Model-Based Quality Assessment and Base-Calling for Second-Generation Sequencing Data
Article first published online: 13 NOV 2009
© 2009, The International Biometric Society
Volume 66, Issue 3, pages 665–674, September 2010
How to Cite
Bravo, H. C. and Irizarry, R. A. (2010), Model-Based Quality Assessment and Base-Calling for Second-Generation Sequencing Data. Biometrics, 66: 665–674. doi: 10.1111/j.1541-0420.2009.01353.x
- Issue published online: 13 NOV 2009
- Article first published online: 13 NOV 2009
- Received April 2009. Revised September 2009. Accepted September 2009.
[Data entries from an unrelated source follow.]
Organism: Homo sapiens
Source: Enrichr library lncHUB lncRNA Co-Expression
Set type: genes whose expression correlates most with the named gene across public RNA-seq samples
Resource: https://amp.pharm.mssm.edu/lnchub/

Genes (100):
- RC3H1 (ring finger and CCCH-type domains 1)
- RNF152 (ring finger protein 152)
- OR1B1 (olfactory receptor family 1 subfamily B member 1)
- TAS2R3 (taste 2 receptor member 3)
- MOB1B (MOB kinase activator 1B)
- ZNF407 (zinc finger protein 407)
- MAN2A1 (mannosidase alpha class 2A member 1)
- SPDYE1 (speedy/RINGO cell cycle regulator family member E1)
- TAS2R19 (taste 2 receptor member 19)
- OCLM
- CUL5 (cullin 5)
- ANKAR (ankyrin and armadillo repeat containing)
- TNRC6B (trinucleotide repeat containing adaptor 6B)
- ZNF717 (zinc finger protein 717)
- ACTR3C (actin related protein 3C)
- ZNF91 (zinc finger protein 91)
- TAS2R31 (taste 2 receptor member 31)
- CDR1 (cerebellar degeneration related 1)
- SLC16A7 (solute carrier family 16 member 7)
- PHC3 (polyhomeotic homolog 3)
- ZBTB20 (zinc finger and BTB domain containing 20)
- KMT2C (lysine methyltransferase 2C)
- ERCC6L2 (ERCC excision repair 6 like 2)
- UBN2 (ubinuclein 2)
- HMBOX1 (homeobox containing 1)
- ZBTB37 (zinc finger and BTB domain containing 37)
- KCNRG (potassium channel regulator)
- RALGAPA1 (Ral GTPase activating protein catalytic subunit alpha 1)
- USF3 (upstream transcription factor family member 3)
- USP45 (ubiquitin specific peptidase 45)
- GJA9 (gap junction protein alpha 9)
- PURA (purine rich element binding protein A)
- LIN7A (lin-7 cell polarity scaffold A)
- ANKRD36 (ankyrin repeat domain 36)
- ZNF891 (zinc finger protein 891)
- ELOA3P (elongin A3, pseudogene)
- ELOA2 (elongin A2)
- MON2 (MON2 regulator of endosome-to-Golgi trafficking)
- SHPRH (SNF2 histone linker PHD RING helicase)
- ADAM20 (ADAM metallopeptidase domain 20)
- USP17L7 (ubiquitin specific peptidase 17 like family member 7)
- CCDC7 (coiled-coil domain containing 7)
- OR1L4 (olfactory receptor family 1 subfamily L member 4)
- ALMS1 (ALMS1 centrosome and basal body associated protein)
- ANKRD36B (ankyrin repeat domain 36B)
- ELOA3DP (elongin A3 family member D, pseudogene)
- TAS2R13 (taste 2 receptor member 13)
- TAS2R50 (taste 2 receptor member 50)
- SPATA31G1 (SPATA31 subfamily G member 1)
- CCDC144A (coiled-coil domain containing 144A)
- VPS13B (vacuolar protein sorting 13 homolog B)
- ZNF493 (zinc finger protein 493)
- LNPEP (leucyl and cystinyl aminopeptidase)
- ELOA3BP (elongin A3 family member B, pseudogene)
- TAS2R30 (taste 2 receptor member 30)
- SYT10 (synaptotagmin 10)
- MYO9A (myosin IXA)
- PLCZ1 (phospholipase C zeta 1)
- HAPSTR1 (HUWE1 associated protein modifying stress responses)
- STPG2 (sperm tail PG-rich repeat containing 2)
- ZNF484 (zinc finger protein 484)
- NFAT5 (nuclear factor of activated T cells 5)
- DIP2C-AS1 (DIP2C antisense RNA 1)
- INO80D (INO80 complex subunit D)
- OR1L8 (olfactory receptor family 1 subfamily L member 8)
- IL5 (interleukin 5)
- ZNF483 (zinc finger protein 483)
- BTBD18 (BTB domain containing 18)
- NOTCH2NLA (notch 2 N-terminal like A)
- SPMIP2 (sperm microtubule inner protein 2)
- DGKI (diacylglycerol kinase iota)
- POU5F2 (POU domain class 5, transcription factor 2)
- EXPH5 (exophilin 5)
- ZNF460 (zinc finger protein 460)
- PDE4D (phosphodiesterase 4D)
- ZNF587B (zinc finger protein 587B)
- WDR74 (WD repeat domain 74)
- PBOV1 (prostate and breast cancer overexpressed 1)
- BDP1 (BDP1 general transcription factor IIIB subunit)
- OR1L6 (olfactory receptor family 1 subfamily L member 6)
- ZNF782 (zinc finger protein 782)
- VPS13A (vacuolar protein sorting 13 homolog A)
- N4BP2L2 (NEDD4 binding protein 2 like 2)
- PRSS37 (serine protease 37)
- TAS2R4 (taste 2 receptor member 4)
- MINDY2 (MINDY lysine 48 deubiquitinase 2)
- BRWD1 (bromodomain and WD repeat domain containing 1)
- SNX13 (sorting nexin 13)
- BLTP1 (bridge-like lipid transfer protein family member 1)
- RGPD6 (RANBP2 like and GRIP domain containing 6)
- KIAA0825 (KIAA0825)
- MBD5 (methyl-CpG binding domain protein 5)
- GDAP2 (ganglioside induced differentiation associated protein 2)
- C11orf65 (chromosome 11 open reading frame 65)
- YAF2 (YY1 associated factor 2)
- ZNF808 (zinc finger protein 808)
- KIAA1328 (KIAA1328)
- GPR52 (G protein-coupled receptor 52)
- GCNT7 (glucosaminyl (N-acetyl) transferase family member 7)
- ZBED6 (zinc finger BED-type containing 6)

Gene set: TSPAN9-IT1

- Large-scale data analysis;
- Linear models;
- Second-generation DNA sequencing;
- Quality assessment
Summary Second-generation sequencing (sec-gen) technology can sequence millions of short fragments of DNA in parallel, making it capable of assembling complex genomes for a small fraction of the price and time of previous technologies. In fact, a recently formed international consortium, the 1000 Genomes Project, plans to fully sequence the genomes of approximately 1200 people. The prospect of comparative analysis at the sequence level of a large number of samples across multiple populations may be achieved within the next five years. These data present unprecedented challenges in statistical analysis. For instance, analysis operates on millions of short nucleotide sequences, or reads—strings of A,C,G, or T's, between 30 and 100 characters long—which are the result of complex processing of noisy continuous fluorescence intensity measurements known as base-calling. The complexity of the base-calling discretization process results in reads of widely varying quality within and across sequence samples. This variation in processing quality results in infrequent but systematic errors that we have found to mislead downstream analysis of the discretized sequence read data. For instance, a central goal of the 1000 Genomes Project is to quantify across-sample variation at the single nucleotide level. At this resolution, small error rates in sequencing prove significant, especially for rare variants. Sec-gen sequencing is a relatively new technology for which potential biases and sources of obscuring variation are not yet fully understood. Therefore, modeling and quantifying the uncertainty inherent in the generation of sequence reads is of utmost importance. In this article, we present a simple model to capture uncertainty arising in the base-calling procedure of the Illumina/Solexa GA platform. Model parameters have a straightforward interpretation in terms of the chemistry of base-calling allowing for informative and easily interpretable metrics that capture the variability in sequencing quality. Our model provides these informative estimates readily usable in quality assessment tools while significantly improving base-calling performance.